Für Ihr selbstgemachtes Eis oder das Öko-Eis aus dem Bioladen gibt es Waffeltütchen von der Vollkornbäckerei Rosmarin. Mit Zutaten zu 99 Prozent aus kb-Anbau wie Weizenvollkornmehl, Vollrohrzucker, Kokosfett, Meersalz und Sojalecethin passen die knusprigen Hörnchen zum hochwertigen Bio-Eis.

Professionelle Eisherstellung

Eiscreme wird vor dem eigentlichen Gefrieren pasteurisiert, homogenisiert und "reift" dann kurze Zeit. Sie wird auch durch dieses spezielle Herstellungsverfahren definiert.

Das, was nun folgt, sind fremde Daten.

- 22 H+ + Acetyl-CoA + 8 Malonyl-CoA + 15 NADPH => 9 CoA + 8 CO2 + 7 H2O + Octadecenoate (n-C18:1) + 15 NADP+ in the cytosol. MNXR100915_c, encoded by (Soil522|Soil522.peg.1004 and Soil522|Soil522.peg.1008) or (Soil522|Soil522.peg.1004 and Soil522|Soil522.peg.1005 and Soil522|Soil522.peg.1006 and Soil522|Soil522.peg.1008 and Soil522|Soil522.peg.1214) or (Soil522|Soil522.peg.1005 and Soil522|Soil522.peg.1006 and Soil522|Soil522.peg.1008 and Soil522|Soil522.peg.3313 and Soil522|Soil522.peg.4045).
- CoA + ATP + Octadecenoate (n-C18:1) => Diphosphate + AMP + Octadecenoyl-CoA (n-C18:1CoA) in the cytosol. MNXR99168_c, encoded by Soil522|Soil522.peg.3848 or Soil522|Soil522.peg.4689 or Soil522|Soil522.peg.4775.
- Octadecenoyl-CoA (n-C18:1CoA) + H2O => H+ + CoA + Octadecenoate (n-C18:1) in the cytosol. MNXR99134_c, no gene assigned.
- 9 CoA + 8 H2O + ATP + Octadecenoate (n-C18:1) + 7 FAD + 8 NAD+ => 8 H+ + 8 NADH + Diphosphate + AMP + 9 Acetyl-CoA + 7 FADH2 in the cytosol. MNXR99246_c, encoded by Soil522|Soil522.peg.327.
- 17 H+ + Acetyl-CoA + 6 Malonyl-CoA + 12 NADPH => 7 CoA + 6 CO2 + Tetradecanoate (n-C14:0) + 5 H2O + 12 NADP+ in the cytosol. MNXR100917_c, encoded by (Soil522|Soil522.peg.1004 and Soil522|Soil522.peg.1008) or (Soil522|Soil522.peg.1004 and Soil522|Soil522.peg.1005 and Soil522|Soil522.peg.1006 and Soil522|Soil522.peg.1008 and Soil522|Soil522.peg.1214) or (Soil522|Soil522.peg.1005 and Soil522|Soil522.peg.1006 and Soil522|Soil522.peg.1008 and Soil522|Soil522.peg.3313 and Soil522|Soil522.peg.4045).
- 7 CoA + Tetradecanoate (n-C14:0) + 6 H2O + ATP + 6 FAD + 6 NAD+ => 6 H+ + 6 NADH + Diphosphate + AMP + 7 Acetyl-CoA + 6 FADH2 in the cytosol. MNXR99245_c, encoded by Soil522|Soil522.peg.327 or Soil522|Soil522.peg.4775.
- 19 H+ + Acetyl-CoA + 7 Malonyl-CoA + 13 NADPH => 8 CoA + 7 CO2 + 6 H2O + 13 NADP+ + Hexadecenoate (n-C16:1) in the cytosol. MNXR100923_c, encoded by (Soil522|Soil522.peg.1004 and Soil522|Soil522.peg.1008) or (Soil522|Soil522.peg.1004 and Soil522|Soil522.peg.1005 and Soil522|Soil522.peg.1006 and Soil522|Soil522.peg.1008 and Soil522|Soil522.peg.1214) or (Soil522|Soil522.peg.1005 and Soil522|Soil522.peg.1006 and Soil522|Soil522.peg.1008 and Soil522|Soil522.peg.3313 and Soil522|Soil522.peg.4045).
- CoA + ATP + Hexadecenoate (n-C16:1) => Diphosphate + AMP + Hexadecenoyl-CoA (n-C16:1CoA) in the cytosol. MNXR99156_c, encoded by Soil522|Soil522.peg.3848 or Soil522|Soil522.peg.4689 or Soil522|Soil522.peg.4775.
- Hexadecenoyl-CoA (n-C16:1CoA) <=> Trans-Hexadec-2-enoyl-CoA in the cytosol. MNXR96941_c, encoded by Soil522|Soil522.peg.1805.
- H2O + Trans-Hexadec-2-enoyl-CoA => (S)-3-Hydroxyhexadecanoyl-CoA in the cytosol. MNXR97892_c, encoded by Soil522|Soil522.peg.2109 or Soil522|Soil522.peg.327 or Soil522|Soil522.peg.4714.
- NAD+ + (S)-3-Hydroxyhexadecanoyl-CoA => H+ + NADH + 3-Oxohexadecanoyl-CoA in the cytosol. MNXR100548_c_2, encoded by Soil522|Soil522.peg.1805.
- CoA + 3-Oxohexadecanoyl-CoA => Acetyl-CoA + Tetradecanoyl-CoA (n-C14:0CoA) in the cytosol. MNXR95203_c, encoded by Soil522|Soil522.peg.3850 or Soil522|Soil522.peg.2108.
- 20 H+ + Acetyl-CoA + 7 Malonyl-CoA + 14 NADPH => Hexadecanoate (n-C16:0) + 8 CoA + 7 CO2 + 6 H2O + 14 NADP+ in the cytosol. MNXR100924_c, encoded by (Soil522|Soil522.peg.1004 and Soil522|Soil522.peg.1008) or (Soil522|Soil522.peg.1005 and Soil522|Soil522.peg.1006 and Soil522|Soil522.peg.1008 and Soil522|Soil522.peg.1214) or (Soil522|Soil522.peg.1005 and Soil522|Soil522.peg.1006 and Soil522|Soil522.peg.1008 and Soil522|Soil522.peg.3313 and Soil522|Soil522.peg.4045).
- Acetyl-CoA + L-Serine => CoA + O-Acetyl-L-serine in the cytosol. MNXR104275_c, encoded by Soil522|Soil522.peg.2658 or Soil522|Soil522.peg.4566.
- Thiosulfate + O-Acetyl-L-serine + Reduced thioredoxin => H+ + Sulfite + Oxidized thioredoxin + Acetate + L-Cysteine in the cytosol. MNXR95636_c, encoded by Soil522|Soil522.peg.890 or Soil522|Soil522.peg.5611 or Soil522|Soil522.peg.3534 or Soil522|Soil522.peg.4437 or Soil522|Soil522.peg.3989.
- H+ + Thiosulfate + O Acetyl L homoserine + 2 Reduced thioredoxin <=> 3 Sulfite + 2 Oxidized thioredoxin + Acetate + L-Homocysteine in the cytosol. MNXR138033_c, encoded by Soil522|Soil522.peg.1724 or Soil522|Soil522.peg.3490 or Soil522|Soil522.peg.1723.
- Thiosulfate + 2 a menaquinol <=> 3 Sulfite + 2 a menaquinone + hydrogen sulfide in the cytosol. MNXR113515_c, encoded by Soil522|Soil522.peg.2092 or Soil522|Soil522.peg.2104.
- O-Succinyl-L-homoserine + hydrogen sulfide <=> H+ + Succinate + L-Homocysteine in the cytosol. MNXR138828_c, encoded by Soil522|Soil522.peg.1724 or Soil522|Soil522.peg.3490 or Soil522|Soil522.peg.1723.
- 5 Methyltetrahydropteroyltri L glutamate + L-Homocysteine <=> Tetrahydropteroyltri L glutamate + L-Methionine in the cytosol. MNXR138611_c, encoded by Soil522|Soil522.peg.2128.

Die Rohstoffe werden in der gewünschten und vorgeschriebenen Menge glatt und geschmeidig miteinander vermischt. Im Homogenisator wird dieses Vormix glatt und geschmeidig gemacht, indem die Fett-Tröpfchen auf einheitliche Größe zerkleinert werden. Beim Pasteurisieren, das sich anschließt, sollen bei 78 bis 80 °C eventuell vorhandene Mikroorganismen abgetötet und die Keimzahl auf ein zulässiges Maß reduziert werden. Die gesamte Masse wird dann auf 0 bis 4 °C abgekühlt. Im Freezer läuft die Mischung in Rohrleitungen, gefriert an den Innenwänden und wird von rotierenden Schabern ständig verquirlt. Zusätzlich strömt Luft ein und vergrößert das Volumen der Masse, die Sahne-ähnliche Konsistenz entsteht. Durch kontinuierliches Abkühlen wird dann das Speiseeis gewonnen, das noch in Form gebracht und bei besonders niedrigen Temperaturen gehärtet werden muß.